Sales, como siempre tarde, a medio vestir y jurando que mañana no volverá a ocurrir. Y llegas al trabajo dando gracias que lo tienes, pones cara de felicidad y atiendes a los clientes con lo mejor de tus sonrisas, les escuchas y a los que les preguntabas cómo les va la vida ahora les hablas del tiempo y de cómo nos crecen los hijos. Con el rabillo del ojo observas a tu jefe, y tu que estas curtido en mil batallas, sabes que mientras tu sonrisa se queda helada el te recriminará lo mal que vamos y que no cumples unos objetivos imposibles de cumplir. Te faltará al respeto y tú aguantarás porque tienes unos hijos que te abren en canal cada vez que te abrazan y porque sabes que tienes una edad maldita en la que no eres nada si pierdes el empleo.
Trabajarás gratis y de buen humor más de 200 horas al año y dirás que no importa, porque lo que quieres es llegar a fin de mes y ver a tu familia bien; los hijos, por que se lo luchan en sus estudios y tu mujer, porque se lo ha ganado en cada momento que ha estado contigo.
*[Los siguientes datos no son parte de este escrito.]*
Relations of Homo sapiens PPP5C in curated interaction databases, through Pathway Commons

PPP5C interacts with ABCF2 (IntAct/BioGRID) [PMID 26496610]; ABHD14A (BioGRID) [PMID 22863883]; ACTB (BioGRID) [PMID 29141220]; ACTG1 (BioGRID) [PMID 29141220]; ADSL (BioGRID) [PMID 35831314]; AGO1 (IntAct/BioGRID) [PMID 28330616]; AGO3 (IntAct/BioGRID) [PMID 28330616]; AHSA1 (IntAct/BioGRID) [PMID 25036637]; AHSG (BioGRID) [PMID 22939629]; APP (BioGRID) [PMID 21832049]; AR (BioGRID) [PMID 20661446]; ATR (BioGRID) [PMID 16260606]; BAG2 (IntAct/BioGRID) [PMID 28330616]; BAP1 (BioGRID) [PMID 35446349]; BIRC3 (BioGRID) [PMID 30948266]; BPHL (IntAct/BioGRID) [PMID 26186194, 28514442]; BRD1 (IntAct/BioGRID) [PMID 24981860]; BRWD1 (IntAct) [PMID 35914814]; BZW2 (BioGRID) [PMID 22863883]; CAD (IntAct/BioGRID) [PMID 28330616]; CCT4 (IntAct/BioGRID) [PMID 21360678]; CDC16 (HPRD) [PMID 9405394]; CDC27 (BioGRID/HPRD) [PMID 9405394]; CDC37 (IntAct/BioGRID) [PMID 21360678, 25036637, 28330616, 29141220]; CDC37L1 (IntAct/BioGRID) [PMID 25036637].
PPP5C interacts with CDC42BPB (IntAct/BioGRID) [PMID 28330616]; CDK13 (IntAct/BioGRID) [PMID 32707033]; CDK18 (IntAct/BioGRID) [PMID 23602568]; CDK20 (BioGRID) [PMID 16954377]; CDK9 (IntAct/BioGRID) [PMID 28330616]; CFTR (IntAct) [PMID 36012204]; CHORDC1 (IntAct/BioGRID/HPRD) [PMID 16083881, 23414517, 25036637]; CLU (IntAct) [PMID 31413325]; CNTLN (IntAct/BioGRID) [PMID 28330616]; COPS5 (BioGRID) [PMID 31950832]; CPNE1 (HPRD) [PMID 12522145]; CPNE2 (HPRD) [PMID 12522145]; CPNE4 (HPRD) [PMID 12522145]; CRY1 (IntAct/DIP) [PMID 16790549]; CRY2 (IntAct/DIP/BioGRID/HPRD) [PMID 9383998, 16790549]; CSE1L (IntAct/BioGRID/HPRD) [PMID 16169070]; CSNK1D (BioGRID) [PMID 29141220]; CSNK1E (IntAct/DIP) [PMID 16790549]; CTPS1 (BioGRID) [PMID 22863883]; DCPS (BioGRID) [PMID 22863883]; DDB1 (IntAct/BioGRID) [PMID 28330616]; DEF8 (BioGRID) [PMID 33961781]; DET1 (BioGRID) [PMID 37689310]; DFFA (BioGRID) [PMID 22863883]; DIS3 (BioGRID) [PMID 22939629].
PPP5C interacts with DISC1 (IntAct/BioGRID) [PMID 17043677, 31413325]; DNAJB13 (BioGRID) [PMID 33957083]; DNAJC11 (BioGRID) [PMID 33957083]; DNAJC8 (BioGRID) [PMID 33957083]; DUSP8 (BioGRID) [PMID 27432908]; DUT (BioGRID) [PMID 26344197]; DYRK4 (IntAct/BioGRID) [PMID 32707033]; EGFR (IntAct/BioGRID) [PMID 20029029, 31980649]; EGLN3 (BioGRID) [PMID 26972000]; EIF6 (BioGRID) [PMID 22863883]; ELP1 (IntAct/BioGRID) [PMID 28330616]; ELP3 (IntAct/BioGRID) [PMID 28330616]; ENO1 (BioGRID) [PMID 22658674]; EPM2A (BioGRID) [PMID 28675297]; ESR1 (IntAct/BioGRID) [PMID 14764652]; ESR2 (IntAct/BioGRID) [PMID 14764652]; FAM83F (BioGRID) [PMID 33961781]; FARSA (BioGRID) [PMID 35831314]; FBXW5 (BioGRID) [PMID 37689310]; FCSK (BioGRID) [PMID 35831314]; FKBP5 (BioGRID) [PMID 35271311]; FLCN (BioGRID) [PMID 27353360]; FLII (IntAct/BioGRID) [PMID 28330616]; FSCN3 (BioGRID) [PMID 33961781]; FUBP1 (BioGRID) [PMID 22863883].
PPP5C interacts with GADL1 (BioGRID) [PMID 33961781]; GAPDH (BioGRID) [PMID 22863883]; GINS3 (BioGRID) [PMID 22863883]; GNA12 (BioGRID/HPRD) [PMID 12176367]; GNA13 (BIND/BioGRID/HPRD) [PMID 12176367, 15735747]; GNAI1 (BioGRID) [PMID 29141220]; GNB2 (BioGRID) [PMID 37689310]; GRB2 (IntAct/BioGRID) [PMID 21706016]; GRK6 (IntAct/BioGRID) [PMID 32707033]; GSS (BioGRID) [PMID 22863883]; HACD3 (IntAct/BioGRID) [PMID 28330616]; HNF4A (BIND) [PMID 14988562]; HNRNPA1 (BioGRID) [PMID 22939629]; HSP90AA1 (BIND/IntAct/BioGRID/HPRD) [PMID 9195923, 10400612, 15383005, 15664193, 16531226, 19740745 and 10 more]; HSP90AA5P (IntAct/BioGRID) [PMID 28330616]; HSP90AB1 (IntAct/DIP/BioGRID) [PMID 16531226, 21360678, 25036637, 26496610, 27880917, 28330616 and 1 more]; HSP90AB4P (IntAct/BioGRID) [PMID 28330616]; HSPA1A (IntAct/BioGRID) [PMID 21360678, 32687490]; HSPA1B (IntAct/BioGRID) [PMID 21360678, 32687490]; HSPA4 (BioGRID) [PMID 15383005]; HSPA6 (IntAct/BioGRID) [PMID 27880917]; HSPA7 (BioGRID) [PMID 21360678, 32687490]; HSPA8 (IntAct/BioGRID) [PMID 21360678]; HTR2A (IntAct/DIP/HPRD) [PMID 16537434]; HUWE1 (BioGRID) [PMID 23652204].
PPP5C interacts with ILK (IntAct/BioGRID) [PMID 32707033]; INTU (BioGRID) [PMID 33961781]; IRAK1 (IntAct/BioGRID) [PMID 32707033]; IRS4 (IntAct/BioGRID) [PMID 25036637, 28330616]; KSR2 (IntAct/BioGRID) [PMID 32707033]; LATS2 (IntAct/BioGRID) [PMID 32707033]; LIMK2 (IntAct/BioGRID) [PMID 32707033]; LMAN1 (BioGRID) [PMID 34079125]; LRRC1 (IntAct/BioGRID) [PMID 28330616]; LRRK1 (IntAct/BioGRID) [PMID 32707033]; MAP3K5 (BioGRID/HPRD) [PMID 11689443]; MAP3K7 (IntAct/BioGRID) [PMID 21900206]; MAP4K1 (BioGRID) [PMID 32640226]; MAPK15 (IntAct/BioGRID) [PMID 32707033]; MAPT (IntAct/BioGRID/HPRD) [PMID 12435421, 15546861, 16262633, 35063084]; MINPP1 (BioGRID) [PMID 26344197]; MOV10 (BioGRID) [PMID 22658674]; MTMR7 (BioGRID) [PMID 28675297]; MYC (BIND) [PMID 12808131]; NAPRT (BioGRID) [PMID 22863883]; NOL10 (BioGRID) [PMID 26344197]; NOL9 (IntAct/BioGRID) [PMID 28330616]; NR3C1 (BioGRID/HPRD) [PMID 9195923, 20661446]; NR3C2 (BioGRID) [PMID 20661446]; NTRK1 (BioGRID) [PMID 25921289].
PPP5C interacts with NUDC (IntAct/BioGRID) [PMID 28330616]; NXF1 (BioGRID) [PMID 22658674]; OGT (BioGRID) [PMID 32994395]; PAFAH1B2 (BioGRID) [PMID 22863883]; PAPSS1 (BioGRID) [PMID 22863883]; PGR (BioGRID) [PMID 20661446]; PHLPP1 (IntAct/BioGRID) [PMID 19615732]; PIK3R1 (BioGRID) [PMID 35271311]; PLA2G4A (BioGRID) [PMID 35271311]; PLD2 (BioGRID) [PMID 35007762]; PLD3 (BioGRID) [PMID 22863883]; PLEKHA4 (BioGRID) [PMID 31091453]; POLD2 (IntAct/BioGRID) [PMID 28514442, 33961781]; PPIB (BioGRID) [PMID 22863883]; PPID (HPRD) [PMID 9195923]; PPP1R8 (BioGRID) [PMID 35831314]; PPP2R1A (IntAct/HPRD) [PMID 11504734]; PPP2R3A (IntAct/HPRD) [PMID 11504734]; PRKACG (IntAct/BioGRID) [PMID 32707033]; PRKN (BioGRID) [PMID 35256949, 35509820]; PRPF8 (IntAct/BioGRID) [PMID 28330616]; PSEN2 (IntAct/BioGRID) [PMID 26496610]; PSKH2 (IntAct/BioGRID) [PMID 32707033]; PSPC1 (BioGRID) [PMID 26344197]; PTEN (BioGRID) [PMID 28675297].
PPP5C interacts with PTGES3 (IntAct/BioGRID) [PMID 20661446, 25036637, 28330616, 33961781, 35271311]; RAB41 (IntAct/BioGRID) [PMID 28514442, 33961781]; RACK1 (IntAct/BioGRID) [PMID 28330616]; RAP1GDS1 (BioGRID) [PMID 22863883]; RBBP5 (IntAct/BioGRID) [PMID 28330616]; RBBP6 (IntAct/BioGRID) [PMID 26496610]; RECQL4 (BioGRID) [PMID 29229926]; RIPK4 (IntAct/BioGRID) [PMID 26972000]; RPS6KB1 (IntAct/BioGRID) [PMID 26496610]; RXRA (BioGRID) [PMID 35831314]; SHMT2 (BioGRID) [PMID 22658674]; SIM2 (IntAct) [PMID 35914814]; SNRNP200 (IntAct/BioGRID) [PMID 28330616]; STIP1 (IntAct/BioGRID) [PMID 21360678, 28330616]; SUGT1 (IntAct/BioGRID) [PMID 28330616]; TAF1 (BIND) [PMID 12808131]; TATDN1 (BioGRID) [PMID 26344197]; TNIP2 (BioGRID) [PMID 27609421]; TP53BP1 (BioGRID) [PMID 19176521]; TPTE (BioGRID) [PMID 27432908]; TRIM25 (BioGRID) [PMID 29117863]; TRIM67 (BioGRID) [PMID 36215168]; TSSK2 (IntAct/BioGRID) [PMID 32707033]; TUFM (BioGRID) [PMID 22863883]; ULK2 (IntAct) [PMID 20562859].
PPP5C interacts with USP45 (IntAct/BioGRID) [PMID 26496610]; USP49 (IntAct/BioGRID) [PMID 19615732]; VCL (BioGRID) [PMID 22863883]; VHL (BioGRID) [PMID 29141220]; VIM (BioGRID) [PMID 29141220]; WDTC1 (BioGRID) [PMID 37689310]; WIPI2 (IntAct) [PMID 20562859]; WWOX (BioGRID) [PMID 30619736]; XPO1 (BioGRID) [PMID 22863883]; YAF2 (BioGRID) [PMID 27684187]; YWHAB (IntAct/BioGRID) [PMID 28330616]; YWHAQ (IntAct/BioGRID) [PMID 28330616]; ZRANB1 (BioGRID) [PMID 35944360].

Les explicarás que has llegado tarde por la maldita carabana y por un pedido que llegó a última hora. Te acordarás de aquel café que te tomaste y pensarás que la mayor necesita un portátil para sus estudios y te sientes feliz pensando que un café no va ninguna parte, pero la ilusión de tu hija y la falta merece un esfuerzo.
Llegará la noche, darás un beso a tu mujer y te dormirás pensando en tu equipo y de lo bien que nos vienen los tres puntos conseguidos el domingo. Soñarás con que te haces mayor y con lo bien que van tus hijos en los estudios, con que a ti no te aplicarán el ERE y con esa mujer que tienes a tu lado que no sabes cómo aguanta tus simplezas. Y darás gracias por ello y por la cerveza que tomaste en el bar cuando ganamos el partido.
Alguna vez te preguntarás qué has hecho con tu vida y verás que aquella mujer no es la misma con la que te casaste. Dirás que hemos cambiado y verás en ella las heridas de mil guerras que a tus ojos son hermosura. En tu soledad la abrazarás y cuando no te vean, unas lágrimas te recordarán que no es eso lo que tu querías y te preguntarás si ellos serán capaces de entender que tu fútbol y tu cerveza es una mentira que te permite volver a levantarte cada mañana.